1. Introduction

State-of-the-art optical technologies are characterized by the highest levels of "precision" possible today. At the same time, the step towards optical applications of tomorrow (e.g. for telescopes, endoscopes, lithography machines or lidar systems) requires the synthesis of know-how of a wide variety of technology fields, such as materials science, optical surface generation, metrology and chemistry as well as mechanical engineering and software development. Consequently, it is essential to develop and apply innovative research methods that are capable of enabling such syntheses [1–4].

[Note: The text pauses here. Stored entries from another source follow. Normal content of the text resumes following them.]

Phosphotransferase system (PTS) - Coxiella endosymbiont of Amblyomma sculptum
KEGG pathway cend02060
Organism: Coxiella endosymbiont of Amblyomma sculptum (Prokaryotes > Bacteria > other Gammaproteobacteria > Coxiella)
Class: Environmental Information Processing > Membrane transport

The phosphoenolpyruvate (PEP)-dependent phosphotransferase system (PTS) is a major mechanism used by bacteria for uptake of carbohydrates, particularly hexoses, hexitols, and disaccharides, where the source of energy is from PEP. The PTS consists of two general components, enzyme I (EI) and histidine phosphocarrier protein (HPr), and of membrane-bound sugar specific permeases (enzymes II). Each enzyme II (EII) complex consists of one or two hydrophobic integral membrane domains (domains C and D) and two hydrophilic domains (domains A and B). EII complexes may exist as distinct proteins or as a single multidomain protein. The PTS catalyzes the uptake of carbohydrates and their conversion into their respective phosphoesters during transport. There are four successive phosphoryl transfers in the PTS. Initial autophosphorylation of EI, using PEP as a substrate, is followed by transfer of the phosphoryl group from EI to HPr. EIIA catalyzes the self-phosphoryl transfer from HPr after which the phosphoryl group is transferred to histidine or cysteine residues of EIIB. The sugar is transported through the membrane-bound EIIC and is phosphorylated by the appropriate sugar-specific EIIB.

Genes:
- EGQ50_01165: HPr family phosphocarrier protein [K02784]
- ptsP (EGQ50_00545): phosphoenolpyruvate-protein phosphotransferase PtsP [K08484; EC 2.7.3.9]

Following that trail, the analysis of the morphology of the word re-search itself might be of help. We find it to be a combination of two morphemes: the latin words "re" (meaning "back") and "circare" (meaning "go about"). If we now apply both parts literally and travel back in time to mankind’s origins and start searching there for multi-disciplinary solutions, we find ourselves observing nature herself. Doing so, mankind converted already several solutions from nature into high end technology applications in industry: e.g., gecko’s feet’s van-der-Waals’ contact while walking up walls has been applied to bonding components; chameleon’s gentle grip applied to industrial robots handling delicate parts or, last not least, butterfly’s beautifully colored wings inspiring us to developing diffractive optical elements.

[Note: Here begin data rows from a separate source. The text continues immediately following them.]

Reaction sequence 2:
(1) Palmitoyl-CoA <=> trans-Hexadec-2-enoyl-CoA. Palmitoyl-CoA + FAD <=> trans-Hexadec-2-enoyl-CoA + FADH2 (R01279, EC 1.3.8.7, 1.3.8.8, 1.3.99.-). Catalysed by acyl-CoA dehydrogenase: acadM (RYU24_14610), RYU24_14910; long-chain-acyl-CoA dehydrogenase: fadE_1 (RYU24_04780), acadL (RYU24_10850); acyl-CoA dehydrogenase: fadE_2 (RYU24_20470).
(2) trans-Hexadec-2-enoyl-CoA <=> (S)-3-Hydroxyhexadecanoyl-CoA. (S)-3-Hydroxyhexadecanoyl-CoA <=> trans-Hexadec-2-enoyl-CoA + H2O (R04738, EC 4.2.1.17). Catalysed by enoyl-CoA hydratase: dcaE (RYU24_15890); 3-hydroxyacyl-CoA dehydrogenase / enoyl-CoA hydratase / 3-hydroxybutyryl-CoA epimerase: RYU24_06780; 3-hydroxyacyl-CoA dehydrogenase / enoyl-CoA hydratase / 3-hydroxybutyryl-CoA epimerase / enoyl-CoA isomerase: fadB (RYU24_28310).
(3) (S)-3-Hydroxyhexadecanoyl-CoA <=> 3-Oxopalmitoyl-CoA. (S)-3-Hydroxyhexadecanoyl-CoA + NAD+ <=> 3-Oxopalmitoyl-CoA + NADH + H+ (R04737, EC 1.1.1.35). Catalysed by 3-hydroxyacyl-CoA dehydrogenase / enoyl-CoA hydratase / 3-hydroxybutyryl-CoA epimerase: RYU24_06780; 3-hydroxyacyl-CoA dehydrogenase / enoyl-CoA hydratase / 3-hydroxybutyryl-CoA epimerase / enoyl-CoA isomerase: fadB.
(4) 3-Oxopalmitoyl-CoA <=> Tetradecanoyl-CoA + Acetyl-CoA. Tetradecanoyl-CoA + Acetyl-CoA <=> CoA + 3-Oxopalmitoyl-CoA (R03991, EC 2.3.1.16). Catalysed by acetyl-CoA acyltransferase: fadA_2 (RYU24_28320).
(5) Tetradecanoyl-CoA <=> trans-Tetradec-2-enoyl-CoA. Tetradecanoyl-CoA + FAD <=> trans-Tetradec-2-enoyl-CoA + FADH2 (R03990, EC 1.3.8.7, 1.3.8.8, 1.3.99.-). Catalysed by acyl-CoA dehydrogenase: acadM, RYU24_14910; long-chain-acyl-CoA dehydrogenase: fadE_1, acadL; acyl-CoA dehydrogenase: fadE_2.
(6) trans-Tetradec-2-enoyl-CoA <=> (S)-3-Hydroxytetradecanoyl-CoA. (S)-3-Hydroxytetradecanoyl-CoA <=> trans-Tetradec-2-enoyl-CoA + H2O (R04740, EC 4.2.1.17). Catalysed by enoyl-CoA hydratase: dcaE; 3-hydroxyacyl-CoA dehydrogenase / enoyl-CoA hydratase / 3-hydroxybutyryl-CoA epimerase: RYU24_06780; 3-hydroxyacyl-CoA dehydrogenase / enoyl-CoA hydratase / 3-hydroxybutyryl-CoA epimerase / enoyl-CoA isomerase: fadB.
(7) (S)-3-Hydroxytetradecanoyl-CoA <=> 3-Oxotetradecanoyl-CoA. (S)-3-Hydroxytetradecanoyl-CoA + NAD+ <=> 3-Oxotetradecanoyl-CoA + NADH (R04739, EC 1.1.1.35). Catalysed by 3-hydroxyacyl-CoA dehydrogenase / enoyl-CoA hydratase / 3-hydroxybutyryl-CoA epimerase: RYU24_06780; 3-hydroxyacyl-CoA dehydrogenase / enoyl-CoA hydratase / 3-hydroxybutyryl-CoA epimerase / enoyl-CoA isomerase: fadB.
(8) 3-Oxotetradecanoyl-CoA <=> Lauroyl-CoA + Acetyl-CoA. Lauroyl-CoA + Acetyl-CoA <=> CoA + 3-Oxotetradecanoyl-CoA (R03858, EC 2.3.1.16). Catalysed by acetyl-CoA acyltransferase: fadA_2.
(9) Lauroyl-CoA <=> 2-trans-Dodecenoyl-CoA. Lauroyl-CoA + FAD <=> 2-trans-Dodecenoyl-CoA + FADH2 (R03857, EC 1.3.8.7, 1.3.8.8, 1.3.99.-). Catalysed by acyl-CoA dehydrogenase: acadM, RYU24_14910; long-chain-acyl-CoA dehydrogenase: fadE_1, acadL; acyl-CoA dehydrogenase: fadE_2.
(10) 2-trans-Dodecenoyl-CoA <=> (S)-3-Hydroxydodecanoyl-CoA. (S)-3-Hydroxydodecanoyl-CoA <=> 2-trans-Dodecenoyl-CoA + H2O (R04170, EC 4.2.1.17). Catalysed by enoyl-CoA hydratase: dcaE; 3-hydroxyacyl-CoA dehydrogenase / enoyl-CoA hydratase / 3-hydroxybutyryl-CoA epimerase: RYU24_06780; 3-hydroxyacyl-CoA dehydrogenase / enoyl-CoA hydratase / 3-hydroxybutyryl-CoA epimerase / enoyl-CoA isomerase: fadB.
(11) (S)-3-Hydroxydodecanoyl-CoA <=> 3-Oxododecanoyl-CoA. (S)-3-Hydroxydodecanoyl-CoA + NAD+ <=> 3-Oxododecanoyl-CoA + NADH + H+ (R04741, EC 1.1.1.35). Catalysed by 3-hydroxyacyl-CoA dehydrogenase / enoyl-CoA hydratase / 3-hydroxybutyryl-CoA epimerase: RYU24_06780; 3-hydroxyacyl-CoA dehydrogenase / enoyl-CoA hydratase / 3-hydroxybutyryl-CoA epimerase / enoyl-CoA isomerase: fadB.
(12) 3-Oxododecanoyl-CoA <=> Decanoyl-CoA + Acetyl-CoA. Decanoyl-CoA + Acetyl-CoA <=> CoA + 3-Oxododecanoyl-CoA (R04742, EC 2.3.1.16). Catalysed by acetyl-CoA acyltransferase: fadA_2.
(13) Decanoyl-CoA <=> trans-Dec-2-enoyl-CoA. Decanoyl-CoA + FAD <=> trans-Dec-2-enoyl-CoA + FADH2 (R04754, EC 1.3.8.7, 1.3.8.8, 1.3.99.-). Catalysed by acyl-CoA dehydrogenase: acadM, RYU24_14910; long-chain-acyl-CoA dehydrogenase: fadE_1, acadL; acyl-CoA dehydrogenase: fadE_2.
(14) trans-Dec-2-enoyl-CoA <=> (S)-Hydroxydecanoyl-CoA. (S)-Hydroxydecanoyl-CoA <=> trans-Dec-2-enoyl-CoA + H2O (R04744, EC 4.2.1.17). Catalysed by enoyl-CoA hydratase: dcaE; 3-hydroxyacyl-CoA dehydrogenase / enoyl-CoA hydratase / 3-hydroxybutyryl-CoA epimerase: RYU24_06780; 3-hydroxyacyl-CoA dehydrogenase / enoyl-CoA hydratase / 3-hydroxybutyryl-CoA epimerase / enoyl-CoA isomerase: fadB.
(15) (S)-Hydroxydecanoyl-CoA <=> 3-Oxodecanoyl-CoA. Reaction R04743. No gene of this genome is placed on this step.
(16) 3-Oxodecanoyl-CoA <=> Octanoyl-CoA + Acetyl-CoA. Octanoyl-CoA + Acetyl-CoA <=> CoA + 3-Oxodecanoyl-CoA (R03778, EC 2.3.1.16). Catalysed by acetyl-CoA acyltransferase: fadA_2.
(17) Octanoyl-CoA <=> trans-Oct-2-enoyl-CoA. Octanoyl-CoA + FAD <=> trans-Oct-2-enoyl-CoA + FADH2 (R03777, EC 1.3.8.7, 1.3.8.8, 1.3.99.-). Catalysed by acyl-CoA dehydrogenase: acadM, RYU24_14910; long-chain-acyl-CoA dehydrogenase: fadE_1, acadL; acyl-CoA dehydrogenase: fadE_2.
(18) trans-Oct-2-enoyl-CoA <=> (S)-3-Hydroxyoctanoyl-CoA. (S)-3-Hydroxyoctanoyl-CoA <=> trans-Oct-2-enoyl-CoA + H2O (R04746, EC 4.2.1.17). Catalysed by enoyl-CoA hydratase: dcaE; 3-hydroxyacyl-CoA dehydrogenase / enoyl-CoA hydratase / 3-hydroxybutyryl-CoA epimerase: RYU24_06780; 3-hydroxyacyl-CoA dehydrogenase / enoyl-CoA hydratase / 3-hydroxybutyryl-CoA epimerase / enoyl-CoA isomerase: fadB.
(19) (S)-3-Hydroxyoctanoyl-CoA <=> 3-Oxooctanoyl-CoA. (S)-3-Hydroxyoctanoyl-CoA + NAD+ <=> 3-Oxooctanoyl-CoA + NADH + H+ (R04745, EC 1.1.1.35). Catalysed by 3-hydroxyacyl-CoA dehydrogenase / enoyl-CoA hydratase / 3-hydroxybutyryl-CoA epimerase: RYU24_06780; 3-hydroxyacyl-CoA dehydrogenase / enoyl-CoA hydratase / 3-hydroxybutyryl-CoA epimerase / enoyl-CoA isomerase: fadB.
(20) 3-Oxooctanoyl-CoA <=> Hexanoyl-CoA + Acetyl-CoA. Hexanoyl-CoA + Acetyl-CoA <=> CoA + 3-Oxooctanoyl-CoA (R04747, EC 2.3.1.16). Catalysed by acetyl-CoA acyltransferase: fadA_2.
(21) Hexanoyl-CoA <=> trans-Hex-2-enoyl-CoA. Hexanoyl-CoA + FAD <=> trans-Hex-2-enoyl-CoA + FADH2 (R04751, EC 1.3.8.7, 1.3.8.8, 1.3.99.-). Catalysed by acyl-CoA dehydrogenase: acadM, RYU24_14910; long-chain-acyl-CoA dehydrogenase: fadE_1, acadL; acyl-CoA dehydrogenase: fadE_2.
(22) trans-Hex-2-enoyl-CoA <=> (S)-Hydroxyhexanoyl-CoA. (S)-Hydroxyhexanoyl-CoA <=> trans-Hex-2-enoyl-CoA + H2O (R04749, EC 4.2.1.17). Catalysed by enoyl-CoA hydratase: dcaE; 3-hydroxyacyl-CoA dehydrogenase / enoyl-CoA hydratase / 3-hydroxybutyryl-CoA epimerase: RYU24_06780; 3-hydroxyacyl-CoA dehydrogenase / enoyl-CoA hydratase / 3-hydroxybutyryl-CoA epimerase / enoyl-CoA isomerase: fadB.
(23) (S)-Hydroxyhexanoyl-CoA <=> 3-Oxohexanoyl-CoA. (S)-Hydroxyhexanoyl-CoA + NAD+ <=> 3-Oxohexanoyl-CoA + NADH + H+ (R04748, EC 1.1.1.35). Catalysed by 3-hydroxyacyl-CoA dehydrogenase / enoyl-CoA hydratase / 3-hydroxybutyryl-CoA epimerase: RYU24_06780; 3-hydroxyacyl-CoA dehydrogenase / enoyl-CoA hydratase / 3-hydroxybutyryl-CoA epimerase / enoyl-CoA isomerase: fadB.
(24) 3-Oxohexanoyl-CoA <=> Butanoyl-CoA + Acetyl-CoA. Acetyl-CoA + Butanoyl-CoA <=> CoA + 3-Oxohexanoyl-CoA (R01177, EC 2.3.1.16, 2.3.1.9). Catalysed by acetyl-CoA C-acetyltransferase: fadA_1 (RYU24_06790), thlA_1 (RYU24_06850), fadI (RYU24_12840), thlA_2 (RYU24_15230); acetyl-CoA acyltransferase: fadA_2.
(25) Butanoyl-CoA <=> Crotonoyl-CoA. Butanoyl-CoA + FAD <=> FADH2 + Crotonoyl-CoA (R01175, EC 1.3.8.7, 1.3.99.-). Catalysed by acyl-CoA dehydrogenase: acadM, RYU24_14910; acyl-CoA dehydrogenase: fadE_2.
(26) Crotonoyl-CoA <=> (S)-3-Hydroxybutanoyl-CoA. (S)-3-Hydroxybutanoyl-CoA <=> Crotonoyl-CoA + H2O (R03026, EC 4.2.1.17). Catalysed by enoyl-CoA hydratase: dcaE; 3-hydroxyacyl-CoA dehydrogenase / enoyl-CoA hydratase / 3-hydroxybutyryl-CoA epimerase: RYU24_06780; 3-hydroxyacyl-CoA dehydrogenase / enoyl-CoA hydratase / 3-hydroxybutyryl-CoA epimerase / enoyl-CoA isomerase: fadB.
(27) (S)-3-Hydroxybutanoyl-CoA <=> Acetoacetyl-CoA. (S)-3-Hydroxybutanoyl-CoA + NAD+ <=> Acetoacetyl-CoA + NADH + H+ (R01975, EC 1.1.1.35). Catalysed by 3-hydroxyacyl-CoA dehydrogenase / enoyl-CoA hydratase / 3-hydroxybutyryl-CoA epimerase: RYU24_06780; 3-hydroxyacyl-CoA dehydrogenase / enoyl-CoA hydratase / 3-hydroxybutyryl-CoA epimerase / enoyl-CoA isomerase: fadB.
(28) Acetoacetyl-CoA <=> Acetyl-CoA. 2 Acetyl-CoA <=> CoA + Acetoacetyl-CoA (R00238, EC 2.3.1.16, 2.3.1.9). Catalysed by acetyl-CoA C-acetyltransferase: fadA_1, thlA_1, fadI, thlA_2; acetyl-CoA acyltransferase: fadA_2.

One omnipresent effect in nature is the golden ratio, firstly described by Euclid ago [5]. It describes the shape of nautilus shells, hurricanes and galaxies as well as the hunting pattern of hawks. In general, it seems to be often the golden solution to solve multi-transdisciplinary and complex situations in nature. Therefore, we assume the golden ratio a matter, worthwhile analyzing even from the perspective of leveling-up "precision" towards tomorrows optical technology solutions.

This paper reports on authors first curious steps analyzing the impact of nature’s golden ratio, phi, onto high-end optical systems design.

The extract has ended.